Input data:

One subsystem of GCA_003479805.1 (dienerlab/2026_strain_course), a genome-scale metabolic model of an organism or community that the file does not name: 4 reactions and 2 genes.

1. ATP:butanoate 1-phosphotransferase, EC 2.7.2.7, 2.7.2.1, 2.7.2.15, 2.7.2.14
   ATP + Butyrate ⇌ ADP + Butanoylphosphate  (cytosol)
   Genes: QUHV01000005_1_67

2. ATP:branched-chain-fatty-acid 1-phosphotransferase, EC 2.7.2.7, 2.7.2.1, 2.7.2.15, 2.7.2.14
   H+ + ATP + Isobutyrate ⇌ ADP + 2-Methylpropionyl phosphate  (cytosol)
   Genes: QUHV01000005_1_67

3. pyruvate ferredoxin oxidoreductase, EC 1.2.7.1
   H+ + CO2 + Acetyl-CoA + 2 Reducedferredoxin ⇌ Pyruvate + CoA + 2 Oxidizedferredoxin  (cytosol)

4. Butyryl-CoA dehydrogenase (Etf complex), EC 1.3.1.109
   2 NADH + 2 Oxidizedferredoxin + Crotonyl-CoA → 2 NAD + Butyryl-CoA + 2 Reducedferredoxin  (cytosol)
   Genes: QUHV01000001_1_180

Subsystem: pyruvate fermentation to butanoate
22. Dihydrouracil Dehydrogenase (NADP) (5,6-dihydro-fluorouracil)
   5,6-Dihydro-5-fluorouracil + NADP+ <-> 5-Fluorouracil + H+ + NADPH  (cytosol)
   Genes: 868170.3.2626_36.peg

23. 5-hydroxy-fluvastatin-glucuronide beta-glucuronidase
   5-hydroxy-fluvastatin-glucuronide + H2O -> 5-hydroxy-fluvastatin + D-glucuronate  (cytosol)
   Genes: 868170.3.1969_56.peg

24. 5-Hydroxy-Sulfapyridine-O-Glucuronide beta-glucuronidase
   5-Hydroxy-Sulfapyridine-O-Glucuronide + H2O -> 5-Hydroxy-Sulfapyridine + D-glucuronate + H+  (cytosol)
   Genes: 868170.3.1969_56.peg

25. 6-beta-OH-gliclazide-glucuronide beta-glucuronidase
   6-beta-OH-gliclazide-glucuronide + H2O -> 6-beta-OH-gliclazide + D-glucuronate  (cytosol)
   Genes: 868170.3.1969_56.peg

26. 6-hydroxy-fluvastatin-glucuronide beta-glucuronidase
   6-hydroxy-fluvastatin-glucuronide + H2O -> 6-hydroxy-fluvastatin + D-glucuronate  (cytosol)
   Genes: 868170.3.1969_56.peg

27. 7-beta-OH-gliclazide beta-glucuronidase
   7-beta-OH-gliclazide-glucuronide + H2O -> 7-beta-OH-gliclazide + D-glucuronate  (cytosol)
   Genes: 868170.3.1969_56.peg

28. 7-hydroxy-Efavirenz Glucuronide beta-glucuronidase
   7-hydroxy-Efavirenz Glucuronide + H2O -> 7-hydroxy-Efavirenz + D-glucuronate + H+  (cytosol)
   Genes: 868170.3.1969_56.peg

29. 8 14-Dihydroxyefavirenz Glucuronide beta-glucuronidase
   8,14-Dihydroxyefavirenz Glucuronide + H2O -> 8,14-Dihydroxyefavirenz + D-glucuronate + H+  (cytosol)
   Genes: 868170.3.1969_56.peg

30. 8-hydroxy-Efavirenz Glucuronide beta-glucuronidase
   8-hydroxy-Efavirenz Glucuronide + H2O -> 8-hydroxy-Efavirenz + D-glucuronate + H+  (cytosol)
   Genes: 868170.3.1969_56.peg

31. Acetaminophen glucuronide beta-glucuronidase
   Acetaminophen glucuronide + H2O -> acetaminophen/ paracetamol + D-glucuronate  (cytosol)
   Genes: 868170.3.1969_56.peg

32. Acetaminophen Glucuronide beta-glucuronidase
   Acetaminophen Glucuronide + H2O -> acetaminophen/ paracetamol + D-glucuronate  (cytosol)
   Genes: 868170.3.1969_56.peg

33. Acetyl 4-Aminobenzoylglycine Glucuronide beta-glucuronidase
   Acetyl 4-Aminobenzoylglycine Glucuronide + H2O -> Acetyl 4-Aminobenzoylglycine + D-glucuronate  (cytosol)
   Genes: 868170.3.1969_56.peg

34. Glycerone Phosphate Phosphohydrolase (Fostamatinib), periplasmatic
   O2 [periplasm] + R788 (Fostamatinib) [periplasm] -> CO2 [periplasm] + H+ [cytosol] + phosphate [cytosol] + R406 [periplasm]

35. 4-Hydroxyalprazolam Glucuronide beta-glucuronidase
   4-Hydroxyalprazolam Glucuronide + H2O -> 4-Hydroxyalprazolam + D-glucuronate  (cytosol)
   Genes: 868170.3.1969_56.peg

36. Alpha-Hydroxyalprazolam Glucuronide beta-glucuronidase
   Alpha-Hydroxyalprazolam Glucuronide + H2O -> Alpha-Hydroxyalprazolam + D-glucuronate  (cytosol)
   Genes: 868170.3.1969_56.peg

37. Desmethylalfentanil Glucuronide (AM14 Glucuronide) beta-glucuronidase
   Desmethylalfentanil Glucuronide (AM14 Glucuronide) + H2O -> Desmethylalfentanil (AM14) + D-glucuronate + H+  (cytosol)
   Genes: 868170.3.1969_56.peg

Your objective: For this exercise, repeat the data above exactly.

Response area:
One subsystem of GCA_003479805.1 (dienerlab/2026_strain_course), a genome-scale metabolic model of an organism or community that the file does not name: 4 reactions and 2 genes.

1. ATP:butanoate 1-phosphotransferase, EC 2.7.2.7, 2.7.2.1, 2.7.2.15, 2.7.2.14
   ATP + Butyrate ⇌ ADP + Butanoylphosphate  (cytosol)
   Genes: QUHV01000005_1_67

2. ATP:branched-chain-fatty-acid 1-phosphotransferase, EC 2.7.2.7, 2.7.2.1, 2.7.2.15, 2.7.2.14
   H+ + ATP + Isobutyrate ⇌ ADP + 2-Methylpropionyl phosphate  (cytosol)
   Genes: QUHV01000005_1_67

3. pyruvate ferredoxin oxidoreductase, EC 1.2.7.1
   H+ + CO2 + Acetyl-CoA + 2 Reducedferredoxin ⇌ Pyruvate + CoA + 2 Oxidizedferredoxin  (cytosol)

4. Butyryl-CoA dehydrogenase (Etf complex), EC 1.3.1.109
   2 NADH + 2 Oxidizedferredoxin + Crotonyl-CoA → 2 NAD + Butyryl-CoA + 2 Reducedferredoxin  (cytosol)
   Genes: QUHV01000001_1_180

Subsystem: pyruvate fermentation to butanoate
22. Dihydrouracil Dehydrogenase (NADP) (5,6-dihydro-fluorouracil)
   5,6-Dihydro-5-fluorouracil + NADP+ <-> 5-Fluorouracil + H+ + NADPH  (cytosol)
   Genes: 868170.3.2626_36.peg

23. 5-hydroxy-fluvastatin-glucuronide beta-glucuronidase
   5-hydroxy-fluvastatin-glucuronide + H2O -> 5-hydroxy-fluvastatin + D-glucuronate  (cytosol)
   Genes: 868170.3.1969_56.peg

24. 5-Hydroxy-Sulfapyridine-O-Glucuronide beta-glucuronidase
   5-Hydroxy-Sulfapyridine-O-Glucuronide + H2O -> 5-Hydroxy-Sulfapyridine + D-glucuronate + H+  (cytosol)
   Genes: 868170.3.1969_56.peg

25. 6-beta-OH-gliclazide-glucuronide beta-glucuronidase
   6-beta-OH-gliclazide-glucuronide + H2O -> 6-beta-OH-gliclazide + D-glucuronate  (cytosol)
   Genes: 868170.3.1969_56.peg

26. 6-hydroxy-fluvastatin-glucuronide beta-glucuronidase
   6-hydroxy-fluvastatin-glucuronide + H2O -> 6-hydroxy-fluvastatin + D-glucuronate  (cytosol)
   Genes: 868170.3.1969_56.peg

27. 7-beta-OH-gliclazide beta-glucuronidase
   7-beta-OH-gliclazide-glucuronide + H2O -> 7-beta-OH-gliclazide + D-glucuronate  (cytosol)
   Genes: 868170.3.1969_56.peg

28. 7-hydroxy-Efavirenz Glucuronide beta-glucuronidase
   7-hydroxy-Efavirenz Glucuronide + H2O -> 7-hydroxy-Efavirenz + D-glucuronate + H+  (cytosol)
   Genes: 868170.3.1969_56.peg

29. 8 14-Dihydroxyefavirenz Glucuronide beta-glucuronidase
   8,14-Dihydroxyefavirenz Glucuronide + H2O -> 8,14-Dihydroxyefavirenz + D-glucuronate + H+  (cytosol)
   Genes: 868170.3.1969_56.peg

30. 8-hydroxy-Efavirenz Glucuronide beta-glucuronidase
   8-hydroxy-Efavirenz Glucuronide + H2O -> 8-hydroxy-Efavirenz + D-glucuronate + H+  (cytosol)
   Genes: 868170.3.1969_56.peg

31. Acetaminophen glucuronide beta-glucuronidase
   Acetaminophen glucuronide + H2O -> acetaminophen/ paracetamol + D-glucuronate  (cytosol)
   Genes: 868170.3.1969_56.peg

32. Acetaminophen Glucuronide beta-glucuronidase
   Acetaminophen Glucuronide + H2O -> acetaminophen/ paracetamol + D-glucuronate  (cytosol)
   Genes: 868170.3.1969_56.peg

33. Acetyl 4-Aminobenzoylglycine Glucuronide beta-glucuronidase
   Acetyl 4-Aminobenzoylglycine Glucuronide + H2O -> Acetyl 4-Aminobenzoylglycine + D-glucuronate  (cytosol)
   Genes: 868170.3.1969_56.peg

34. Glycerone Phosphate Phosphohydrolase (Fostamatinib), periplasmatic
   O2 [periplasm] + R788 (Fostamatinib) [periplasm] -> CO2 [periplasm] + H+ [cytosol] + phosphate [cytosol] + R406 [periplasm]

35. 4-Hydroxyalprazolam Glucuronide beta-glucuronidase
   4-Hydroxyalprazolam Glucuronide + H2O -> 4-Hydroxyalprazolam + D-glucuronate  (cytosol)
   Genes: 868170.3.1969_56.peg

36. Alpha-Hydroxyalprazolam Glucuronide beta-glucuronidase
   Alpha-Hydroxyalprazolam Glucuronide + H2O -> Alpha-Hydroxyalprazolam + D-glucuronate  (cytosol)
   Genes: 868170.3.1969_56.peg

37. Desmethylalfentanil Glucuronide (AM14 Glucuronide) beta-glucuronidase
   Desmethylalfentanil Glucuronide (AM14 Glucuronide) + H2O -> Desmethylalfentanil (AM14) + D-glucuronate + H+  (cytosol)
   Genes: 868170.3.1969_56.peg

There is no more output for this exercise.